ぺこぺこと頭を下げていたら、額に手を置かれる。それで、どすんと背後に倒される。これも、鷹にもやられた。
「まだ熱があるのか? おい、大丈夫なのか? 漢方薬治療で回復したと聞いたぞ? ママ。」
「・・あ・・いや・・回復はしたらしいんですが、その・・無理があったらしくて・・まだ。」
別荘に移って三日目だが、まだ発熱は治まらない。微熱より少し高いくらいの熱が引いてくれないのだ。あははは・・・と、誤魔化し笑いをしたら、虎が盛大な溜め息をついた。
「本当に、おまえは一人にすると碌な事がない。」
「すいません、つい、身体が勝手に動いて。」
「ついで、で倒れるまで働くか? 」
「限界がわかんなかったんです。身体がいつもより軽くて、割と動けてたから、回復したんだと思ってて・・・はははは。」
「笑いごとか? 」
「笑っておきたいんですが、ダメですか? 」
ぺチンと額を叩かれる。ダメであるらしい。やれやれと、虎も看護用の椅子に座り込む。じじいーずもわかっているのだ。あの緊急事態に、動けるのがいたら、猫でも使う。鷹も、だから、そのままニールを使ったし、虎のほうも、ラボの状況を鑑みれば、ニールが限界まで働いていたのもしょうがないとは思うのだ。ただ、叱っておかないと、何度でも再犯する生き物だから、今後のために怒鳴っている。
「ちびも、そろそろ戻るはずだ。」
「そうですか。・・・修理はうまくいったんですね。」
「いや、エクシアは、ラボでしばらく寝かせておくことになった。まだ、ちびは、世界放浪の旅を続けるらしい。」
「え? 」
「宇宙に上がるつもりは、今のところないそうだ。紫子猫からの伝言は無視するらしい。」
「いや、でも、虎さん。エクシアなしで、世界放浪って・・」
「フリーダムをキラが貸し出す。あれなら、何かあっても、うちで修理できるからな。」
「フリーダム? キラの機体で? いや、それこそ、なんかあったら・・」
フリーダムが、どこかのレーダーサイトにひっかかるほうが、危ないだろう。フリーダムは 『吉祥富貴』にしかない機体だ。それが、おかしな場所で発見されたら、ここの責任になる。

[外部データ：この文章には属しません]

Organism: Epilithonimonas bovis DSM 19482. Proteins placed by automatic annotation (unreviewed entries).

Sub-pathway: menaquinol from 1,4-dihydroxy-2-naphthoate
Step 1 of 2: 1,4-dihydroxy-2-naphthoate polyprenyltransferase (EC 2.5.1.74). Genes: menA (SAMN05660493_00264, A0A1U7PPU2)
  an all-trans-polyprenyl diphosphate + 1,4-dihydroxy-2-naphthoate + H(+) = a 2-demethylmenaquinol + CO2 + diphosphate [RHEA:26478]
Step 2 of 2: demethylmenaquinone methyltransferase (EC 2.1.1.163). Genes: menG (SAMN05660493_01150, A0A1U7PU93)
  a 2-demethylmenaquinol + S-adenosyl-L-methionine = a menaquinol + S-adenosyl-L-homocysteine + H(+) [RHEA:42640]

Not placed at a step:
Member: 2-succinyl-5-enolpyruvyl-6-hydroxy-3-cyclohexene-1-carboxylic-acid synthase (EC 2.2.1.9). Genes: menD (SAMN05660493_01387, A0A1U7PW19)
  isochorismate + 2-oxoglutarate + H(+) = 5-enolpyruvoyl-6-hydroxy-2-succinyl-cyclohex-3-ene-1-carboxylate + CO2 [RHEA:25593]
Member: 1,4-dihydroxy-2-naphthoyl-CoA synthase (EC 4.1.3.36). Genes: menB (SAMN05660493_00265, A0A1U7PPT6)
  2-succinylbenzoyl-CoA + H(+) = 1,4-dihydroxy-2-naphthoyl-CoA + H2O [RHEA:26562]

Pathway: menaquinone biosynthesis (quinol/quinone metabolism) in Epilithonimonas bovis DSM 19482.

「慎重に運用させれば問題はない。ちびも、あれなら、何度か搭乗しているから使いこなせるはずだ。エクシアが発見されるほうが問題だ。うちの機体なら、キラが散歩しているのだと言い訳ができる。」
ソレスタルビーイングは壊滅した、と、世界に思われている。再始動の準備が終わるまでは、組織が生きていることは知られると厄介だから、エクシアの存在は伏せておきたい。フリーダムは、その点、現在も現存していることを知られている機体だから、発見されても言い訳さえできれば支障はない。虎の説明に、ニールも納得はするが、だが、あれも問題はある機体だ。
「散歩って・・・あれ・・あれで散歩はないでしょう。」
「なんだ、知らないのか? キラは、割と、あれで、あっちこっち散歩してるんだぞ。個人所有だから、どこの国も文句は言ってこない。まあ、隠蔽皮膜を被れば、レーダーサイトも難なく通過できるからな。」
それは、事実だ。キラのお散歩の足として、フリーダムは使われていて、レーダーサイトに引っかかっても、それで抗議された事はない。自家用ジェットと同じ扱いになるらしい。あれの動力源も知られているから、下手な攻撃もしてこない。爆破させたら、その地域は、核汚染されてしまう動力源だ。絶対に手は出したくないので、見て見ぬフリが主流となっている。
「どこの陣営にも所属しない個人所有だからな。」
「そういうもんですか? あれ、兵器ですよ? 」
「散歩の時は武装解除させてある。ちびが搭乗する場合は、重爆撃装備はできないが、標準装備はさせておく予定だから、何事かあっても対処できるだろう。」
接近戦型のエクシアより機動性では劣るが、オールマイティー対応型なので、刹那には、使い易いタイプではある。まだ、放浪の旅は終えられない、と、刹那が言うのなら、何かあるのだろう。それが判明するまでは、やめないのも、ニールには理解できる。
「じゃあ、刹那は、ここから出るんですね? 」
「おまえの看病をしてからだから、少し先になるだろう。フリーダムのほうもちびに合わせなきゃならん。」
刹那は、標準より小柄なので、キラと比べても背丈が低いし、身体もひとまわり小さいので、座席や周辺機器との距離、ラダーの位置など、調整してもらわなければならない。
「俺は、すぐに治ります。」
「そうか? 八戒が、なんか得体の知れないものを台所で大量に煮てたぞ? あれ、ママの薬だろ。」
「いっっ? 」
「寸胴で煮てたから、相当な量だ。全部飲まされるとしたら、かなりかかるんじゃないか? 」
まるで、魔女の鍋のようだった、と、虎が感想を言うので、ニールのほうはげっそりだ。点滴されるような治療はないのだが、食間と食後に、あの苦いんだか渋いんだか、複雑なお味の液体を飲まされるのは、かなり辛い。まずいというレベルを遥かに凌駕するような味だ。